Piercy & Co and Niall McLaughlin also working on buildings on supermarket site
Allies & Morrison has won planning for a 3.3ha regeneration project including a “rooftop farm” close to the centre of Camden Town.
Camden Goods Yard has been masterplanned by Allies & Morrison and will contain eight individual buildings which are being designed by the practice as well as by Piercy & Company and Niall McLaughlin Architects.
The project, on the site of a car park, petrol station and branch of Morrisons on Chalk Farm Road, will include 573 homes, a re-sited supermarket, 1,000sq m of workspace – and London’s largest urban farm.
The scheme, which is being developed by Barratt London and Morrisons, will features buildings up to 14 storeys tall. The homes will vary in size and tenure, with 40% “affordable”.
The new neighbourhood will be car-free and contain five new public spaces with children’s play areas, as well as a future safeguarded link towards Camden Lock and the grade II* Robert Stephenson’s historic winding vaults which are partially underneath the site.
The design proposals draw on the Goods Yard’s varied context, from the conservation areas of Primrose Hill to the warehouse character of Camden Market, said Allies & Morrison director Hendrik Heyns.
“The goal has been to transform an isolated site into a place with a Camden character, an enduring, polychrome piece of London,” he added.
Stuart Piercy, director of Piercy & Company, said: “We were inspired by the powerful silhouettes and texture of Victorian industrial forms to create new buildings that are both functional and delightful.
“Camden has many layers of historic industry. This strata of underground railway winding vaults, canals and viaducts are reflected in the vertical composition of our buildings, their wide landscape format bays and, in particular, how they meet the ground.”
Piercy & Co is designing the tallest building, block A, with dark brickwork bands and large pillars of cast terrazzo in contrast to its other block, E1, which will have white brick facades.
Niall McLaughlin is redesigning the filling station to incorporate workspace, cafés and retail, plus a winter garden with shop units along Chalk Farm Road placed between heavy brick piers with riveted steel beams above, referencing the language of the “Great Wall of Camden” that once stood in its place and the historic industrial structures nearby.

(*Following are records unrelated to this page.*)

Organism: Homo sapiens
Source: Harmonizome dataset LINCS L1000 CMAP Signatures of Differentially Expressed Genes for Small Molecules
Set type: small molecule perturbation
Association: gene-small molecule associations by differential expression of gene following small molecule perturbation
Measurement: gene expression by L1000 assay

Increased expression (66):
1060P11.3 ABHD4 ADGRG6 AMOTL2 ASNS ASS1 ATF4 BHLHE41 CALML5 CBS CCNG2 CEBPG CHAC1 CLDN3 CRABP2 CTH DDIT3 DDIT4 DDX3Y DUSP1 DUSP6 EIF1AY FCER1A GARS1 GDF15
GREB1 HERPUD1 HES1 HMGB2 IL1R2 INPP4B JUN KDM3A KLK5 KYNU LCN2 MTDH MYC MYRF NFIL3 PBX1 PCK2 PDZK1IP1 PHGDH PKP4 PSAT1 QPCT S100P SERPINB5 SHMT2
SLC1A4 SLC24A3 SLC38A2 SLC3A2 SLC7A1 SLC7A11 SOX9 SPTBN1 SRC STC2 TRIB3 TSC22D3 TXNIP VEGFA YARS1 ZHX2

Decreased expression (43):
- ADA (adenosine deaminase)
- ADIRF (adipogenesis regulatory factor)
- ALDH1A3 (aldehyde dehydrogenase 1 family member A3)
- B3GNT1
- CCT2 (chaperonin containing TCP1 subunit 2)
- CDC25A (cell division cycle 25A)
- CP (ceruloplasmin)
- DKK3 (dickkopf Wnt signaling pathway inhibitor 3)
- EFEMP1 (EGF-like fibulin extracellular matrix protein 1)
- EFNB2 (ephrin B2)
- EGR2 (early growth response 2)
- EIF1AX (eukaryotic translation initiation factor 1A X-linked)
- ENO1 (enolase 1)
- FABP5 (fatty acid binding protein 5)
- GPNMB (glycoprotein nmb)
- GRWD1 (glutamate rich WD repeat containing 1)
- HEY1 (hes related family bHLH transcription factor with YRPW motif 1)
- HNRNPA0 (heterogeneous nuclear ribonucleoprotein A0)
- HSPA1A (heat shock protein family A (Hsp70) member 1A)
- HSPD1 (heat shock protein family D (Hsp60) member 1)
- ID3 (inhibitor of DNA binding 3)
- MAFB (MAF bZIP transcription factor B)
- MAN1C1 (mannosidase alpha class 1C member 1)
- MAT2A (methionine adenosyltransferase 2A)
- MFAP5 (microfibril associated protein 5)
- MIR22HG (MIR22 host gene)
- NRN1 (neuritin 1)
- PLS3 (plastin 3)
- PLTP (phospholipid transfer protein)
- POSTN (periostin)
- PRKCD (protein kinase C delta)
- PUDP (pseudouridine 5'-phosphatase)
- RGS4 (regulator of G protein signaling 4)
- RRS1 (regulator of ribosome synthesis 1)
- SATB1 (SATB homeobox 1)
- SELENOW (selenoprotein W)
- SFRP4 (secreted frizzled related protein 4)
- SYBU (syntabulin)
- TARDBP (TAR DNA binding protein)
- TCIM (transcriptional and immune response regulator)
- TLCD3A (TLC domain containing 3A)
- TSPAN7 (tetraspanin 7)
- WFS1 (wolframin ER transmembrane glycoprotein)

Gene list: BRD-K34363599_-666_MCF7_6.0_h_10.0_um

The rest of the buildings are being designed by Allies & Morrison, including the central block B which will contain the supermarket beneath two floors of commercial space and five floors of flats arranged around a central courtyard and topped by the farm and a series of pitched roof greenhouses and a signature sign. White polished concrete and glazed bricks and tiles at ground and first-floor level will give way to buff stock bricks.
Landscaping is by Gillespies.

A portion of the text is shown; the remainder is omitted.